Research proposal on Emotion Classification using Deep Learning Models

   The advent of Information Communication Technology (ICT) especially, social networking sites, enables users to upload and share their opinions over the Internet. In consequence, the massive influx of natural language text in terms of reviews, forum discussions, microblogs, and blogs that have become available online. Several organizations and individuals seek to utilize this natural language information for better decision-making due to the fact of human behaviors that heavily reflects their opinion. Therefore, emotion classification or opinion mining is necessary to recognize the emotion of the people from their unstructured natural language reviews. The opinion mining also referred to sentiment analysis attempts to filer the haphazardly scattered emotion from the heterogeneous reviews.

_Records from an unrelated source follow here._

Organism: Homo sapiens
Source: Harmonizome dataset DisGeNET Gene-Disease Associations
Set type: disease
Association: gene-disease associations curated from genetic association studies
Measurement: genetic association by data aggregation from genome-wide association and other genetic association studies

Genes (35):
- SOD1 (superoxide dismutase 1)
- ALB (albumin)
- ARHGEF1 (Rho guanine nucleotide exchange factor 1)
- ATP12A (ATPase H+/K+ transporting non-gastric alpha2 subunit)
- LCN2 (lipocalin 2)
- NECTIN1 (nectin cell adhesion molecule 1)
- CXCL10 (C-X-C motif chemokine ligand 10)
- TNF (tumor necrosis factor)
- CD80 (CD80 molecule)
- VEGFA (vascular endothelial growth factor A)
- IFNG (interferon gamma)
- KLRK1 (killer cell lectin like receptor K1)
- TLR2 (toll like receptor 2)
- LBP (lipopolysaccharide binding protein)
- CCHCR1 (coiled-coil alpha-helical rod protein 1)
- SELENBP1 (selenium binding protein 1)
- ATP6AP2 (ATPase H+ transporting accessory protein 2)
- IL6 (interleukin 6)
- TIPE2 (TNF alpha induced protein 8 like 2)
- PRMT1 (protein arginine methyltransferase 1)
- CALCOCO2 (calcium binding and coiled-coil domain 2)
- CCL2 (C-C motif chemokine ligand 2)
- KLRC4-KLRK1 (KLRC4-KLRK1 readthrough)
- NR1I2 (nuclear receptor subfamily 1 group I member 2)
- CD69 (CD69 molecule)
- XPR1 (xenotropic and polytropic retrovirus receptor 1)
- NOD2 (nucleotide binding oligomerization domain containing 2)
- TRAF6 (TNF receptor associated factor 6)
- SLC26A3 (solute carrier family 26 member 3)
- AZU1 (azurocidin 1)
- RETN (resistin)
- CRP (C-reactive protein)
- FCGR1A (Fc gamma receptor Ia)
- ATP4A (ATPase H+/K+ transporting subunit alpha)
- SHBG (sex hormone binding globulin)

Set: Primary Bacterial Peritonitis
Link: https://www.disgenet.org/browser/0/1/0/C0275551
# increased fetal cardiomyocyte size

Organism: Mus musculus
Source: Mouse Genome Informatics, Mammalian Phenotype annotations of single-gene genotypes

increased size of the fetal and neonatal heart cells that undergo proliferation and are not yet terminally differentiated into binucleate or multinucleate cardiac myocytes

Genes whose perturbation gives this phenotype (6):
- Fam120b (family with sequence similarity 120, member B): Fam120b<em1Qqlg>/Fam120b<em1Qqlg> PMID:34339838
- Myh10 (myosin, heavy polypeptide 10, non-muscle): Myh10<tm2Rsad>/Myh10<tm2Rsad> PMID:9356462; Myh10<tm2Rsad>/Myh10<tm2Rsad> PMID:12893741; Myh10<tm6(Myh9/GFP)Rsad>/Myh10<tm6(Myh9/GFP)Rsad> PMID:17519229
- Foxm1 (forkhead box M1): Foxm1<tm1.1Rhc>/Foxm1<tm1.1Rhc> PMID:17366632
- Gas2l3 (growth arrest-specific 2 like 3): Gas2l3<tm1d(EUCOMM)Hmgu>/Gas2l3<tm1d(EUCOMM)Hmgu> PMID:28698371
- Pepd (peptidase D): Pepd<dal>/Pepd<dal> PMID:21472842
- Speg (SPEG complex locus): Speg<tm1Mkap>/Speg<tm1Mkap> PMID:19118250

Identifier: MP:0031609
Synonyms: enlarged fetal cardiomyocyte; enlarged foetal cardiomyocyte; fetal cardiomyocyte hypertrophy; foetal cardiomyocyte hypertrophy; increased foetal cardiomyocyte size
Parent terms: is a abnormal fetal cardiomyocyte morphology
SOCS3 SOD3 SORBS3 SORCS2 SOSTDC1 SOWAHB SOX17 SOX18 SOX7 SP5 SP6 SPA17P1 SPACA4 SPAG17 SPAG6 SPAG8 SPARCL1 SPATA18 SPATS1 SPDEF SPEF1 SPI1 SPINK13 SPINK5 SPINT1
SPMIP6 SPNS2 SPOCK2 SPON1 SPR SPRED1 SPRED2 SPRY1 SPRY4 SPSB1 SPTBN1 SPTBN5 SPTSSA SRC SRD5A2 SRMS SRPX SRPX2 SSC5D SSH3 SSPN SSTR1 ST14 ST6GALNAC1 ST6GALNAC2
ST6GALNAC5 STAB1 STAB2 STAC STARD13 STBD1 STEAP3 STEAP4 STIMATE-MUSTN1 STK32A STOML3 STS STX11 STX19 STXBP6 SUCNR1 SUSD2 SVEP1 SVIL SYDE1 SYNDIG1L SYNM SYNPO SYNPO2 SYT15
SYT8 SYTL3 TACR1 TACSTD2 TAGLN TAMALIN TANC1 TAOK2 TBC1D2 TBC1D2B TBC1D9 TBX2 TBX3 TBX4 TBX5 TC2N TCEA3 TCF21 TCIM TCIRG1 TCN2 TDO2 TDRD10 TDRP TEAD1
TEAD2 TEAD3 TEAD4 TEF TEK TEKT1 TEKT2 TEKT4 TENT5B TENT5C TFCP2L1 TFEC TFF3 TFPI2 TGFA TGFB2 TGFB3 TGFBI TGFBR2 TGFBR3 TGM1 TGM2 THAP12P5 THBD THBS1
THBS2 THBS3 THEMIS2 THSD1 THSD4 TIE1 TIMP2 TIMP3 TINAGL1 TJP1 TJP3 TLE2 TLE6 TLL1 TLR2 TLR4 TLR5 TLR8 TM4SF1 TM4SF18 TM6SF1 TMC5 TMED10P2 TMEM100 TMEM125
TMEM139 TMEM163 TMEM176B TMEM190 TMEM204 TMEM255A TMEM255B TMEM26 TMEM265 TMEM37 TMEM47 TMEM51 TMEM54 TMEM63B TMEM74B TMEM86A TMPRSS2 TMTC2 TNC TNFAIP2 TNFAIP3 TNFRSF14 TNFRSF19 TNFSF10 TNFSF12
TNFSF13 TNN TNNC1 TNS1 TNS2 TNS3 TNXA TNXB TOM1L2 TOX2 TP73 TPPP TPPP3 TPRG1 TPSAB1 TPSB2 TPSD1 TRABD2B TREM1 TREM2 TRIB1 TRIL TRIM29 TRIM47 TRIP10
TRPC3 TRPC6 TRPV2 TRPV4 TSLP TSNAXIP1 TSPAN1 TSPAN11 TSPAN12 TSPAN13 TSPAN15 TSPAN18 TSPAN4 TSPAN8 TSPAN9 TSPEAR TTC29 TUBA4B TUBBP5 TYMP TYROBP TYRP1 UACA UBA7 UBD
UBTD1 UBXN10 UGT1A6 UNC13B UNC5B UNC5C UNC93B1 UPK3B USP43 VASH1 VASN VAV2 VCAM1 VEGFA VEGFC VEGFD VEPH1 VGLL1 VIP VIPR1 VMO1 VSIG2 VSIG4 VSIG8 VSTM2L
VWA1 VWA2 VWA3A VWA3B VWA5A VWF VWFP1 WDFY4 WDR38 WDR49 WDR81 WFDC10B WFDC13 WFDC2 WFDC6 WFS1 WIF1 WLS WNT11 WNT2 WNT3A WNT7A WNT7B WNT9A WWC1
WWC2 WWC3 WWTR1 XAGE1A XAGE1B XAGE2 XCR1 XKRX YAP1 ZBBX ZBED2 ZBTB22 ZBTB4 ZBTB42 ZBTB45P1 ZBTB45P2 ZBTB47 ZBTB7B ZBTB7C ZC3H12A ZCCHC24 ZDHHC1 ZDHHC11 ZDHHC11B ZFP36
ZFYVE9 ZMYND10 ZMYND15 ZNF185 ZNF204P ZNF214 ZNF300P1 ZNF316 ZNF385B ZNF503 ZNF608 ZNF704 ZNF727 ZNF750

Gene set: LUNG (BULK TISSUE)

   In the context of opinion mining for an organization, there is no need to conduct opinion polls, surveys, and focus groups for capturing public opinions since there is plenty of such data is publicly available. Opinion mining is an automated data mining process geared towards revealing and making sense of the emotions and moods of people. The emotion classification imparts beneficial results in commercial applications like product feedback, product reviews, marketing analysis, news articles or political debates, and customer service.
   Opinion mining continues to evolve and continues to improve across time. Despite it still leaves some challenges in recognizing peoples’ emotions or sentiment analysis. The primary challenge is sarcasm detection in the data that reveals the negative emotion using only the positive text, which induces the complexity in gauging the proper sentiment. Another critical bottleneck in the emotion classification is the domain dependency of emotion text, whereas the one feature set yields best results in one domain; on the other hand, it lacks to perform well in some other domain. Moreover, the inadequacy of labeled data poses an obstacle to the advancement of the field.
   The diverse application gets to benefit from the emotional classification. However, it does not perform accurately while detecting the sentiments from the free-form text of humans. The emotion classification system confronts the complexity while dealing with scarce or unclear datasets. Furthermore, multi-lingual sentiment analysis, data sparsity, subject detection still leave the challenges for recognizing the emotions that hinder the opinion mining task. Some of the research works lack dictionaries, lexicon, and corpora. Also, the critical problem in emotion classification is that they lack identifying the spam opinion from the reviews. This fake opinion of the reviews, along with the diverse writing style, misleads the automated emotion classification system by providing untruthful positive or negative opinions.